June 30, 2015
Number of mobile workers in US will exceed 105 million by 2020
Mobile workers will account for nearly three quarters (72.3 percent) of the US workforce by 2020, thanks to the increasing affordability of smartphones and tablets and  growing acceptance of corporate Bring Your Own Device (BYOD) schemes. According to a new forecast from International Data Corporation (IDC), the US mobile worker population will grow at a steady rate over the next five years, increasing from 96.2 million in 2015 to 105.4 million in 2020. Innovations in technology such as biometric readers, wearables, voice control, near-field communications (NFC), and augmented reality are already increasing productivity and enabling workers to work in completely new ways. In a recent IDC survey, 69.1 percent of those responsible for managing mobility within their organisation had seen a reduction in costs as a result of implementing BYOD programmes.

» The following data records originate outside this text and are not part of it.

microRNA set: cartilage condensation (GO:0001502)
Species: Homo sapiens
Database: miEAA, GO Annotations indirect mature

microRNAs (111):
- hsa-let-7b-5p
- hsa-miR-4704-5p
- hsa-miR-933
- hsa-miR-1269a
- hsa-miR-562
- hsa-miR-6513-5p
- hsa-miR-144-3p
- hsa-miR-129-5p
- hsa-miR-8085
- hsa-miR-6780a-5p
- hsa-miR-3941
- hsa-miR-195-5p
- hsa-miR-218-5p
- hsa-miR-30c-1-3p
- hsa-miR-15a-5p
- hsa-miR-3910
- hsa-miR-101-3p
- hsa-miR-3913-5p
- hsa-miR-6779-5p
- hsa-miR-6748-5p
- hsa-miR-335-5p
- hsa-miR-664a-3p
- hsa-miR-30b-3p
- hsa-miR-6788-5p
- hsa-miR-202-3p
- hsa-miR-450a-1-3p
- hsa-miR-3122
- hsa-miR-548n
- hsa-miR-6867-5p
- hsa-miR-21-5p
- hsa-miR-511-3p
- hsa-miR-4793-5p
- hsa-miR-155-5p
- hsa-miR-96-5p
- hsa-miR-506-3p
- hsa-miR-5580-3p
- hsa-miR-5093
- hsa-miR-574-5p
- hsa-miR-329-3p
- hsa-miR-101-5p
- hsa-miR-592
- hsa-miR-362-3p
- hsa-miR-4668-5p
- hsa-miR-4691-5p
- hsa-miR-515-5p
- hsa-miR-499a-5p
- hsa-miR-1231
- hsa-miR-603
- hsa-miR-26b-5p
- hsa-miR-4783-5p
- hsa-miR-132-3p
- hsa-miR-548o-3p
- hsa-miR-145-5p
- hsa-miR-3924
- hsa-miR-1-3p
- hsa-miR-140-5p
- hsa-miR-194-5p
- hsa-miR-16-5p
- hsa-miR-136-5p
- hsa-miR-524-5p
- hsa-miR-6793-5p
- hsa-miR-181a-5p
- hsa-miR-105-5p
- hsa-miR-223-5p
- hsa-miR-3714
- hsa-miR-632
- hsa-miR-555
- hsa-miR-495-3p
- hsa-miR-651-3p
- hsa-miR-1277-5p
- hsa-miR-199a-5p
- hsa-miR-5196-3p
- hsa-miR-3148
- hsa-miR-3194-3p
- hsa-miR-374a-3p
- hsa-miR-3689a-3p
- hsa-miR-30c-2-3p
- hsa-miR-5011-5p
- hsa-miR-1273h-5p
- hsa-miR-6884-3p
- hsa-miR-29b-3p
- hsa-miR-548s
- hsa-miR-3926
- hsa-miR-5691
- hsa-miR-6878-5p
- hsa-miR-19a-3p
- hsa-miR-19b-3p
- hsa-miR-3689c
- hsa-miR-8485
- hsa-miR-208a-3p
- hsa-miR-519e-5p
- hsa-miR-138-5p
- hsa-miR-572
- hsa-miR-1323
- hsa-miR-4766-5p
- hsa-miR-6792-3p
- hsa-miR-4288
- hsa-miR-1247-5p
- hsa-miR-130a-3p
- hsa-miR-338-5p
- hsa-miR-497-5p
- hsa-miR-136-3p
- hsa-miR-3529-3p
- hsa-miR-6759-5p
- hsa-miR-887-5p
- hsa-miR-206
- hsa-miR-6805-3p
- hsa-miR-6731-5p
- hsa-miR-190a-3p
- hsa-miR-124-3p
- hsa-miR-3689b-3p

“Mobility has become synonymous with productivity both inside and outside the workplace, and the mass adoption of mobile technology in the United States has cultivated an environment where workers expect to leverage mobile technology at work,” said Bryan Bassett, research analyst, Mobile Enterprise Device Solutions at IDC. “This expectation will be supplemented by new solutions specifically intended to manage the challenges associated with the growing needs of the mobile workforce.”
Key findings from IDC’s mobile worker forecast include:
- Office-based and non-office-based mobile worker populations will stay in relative balance to one another throughout the forecast, with non-office-based mobile workers representing more than two thirds of the total mobile worker population.
- Manufacturing, construction, retail and healthcare workers are inherently more mobile and these industries are expected to see faster growth in their mobile worker population than other vertical markets over the forecast period.
IDC defines office-based mobile workers as those whose primary workplace is an office environment, including both corporate and home locations. This category includes mobile professionals, occasionally mobile workers, mobile non-travellers, and telecommuters. Non-office-based mobile workers are those whose primary workplace is on location or in the field, not in an office environment. The two types of non-office-based mobile workers are mobile field workers and mobile on-location workers.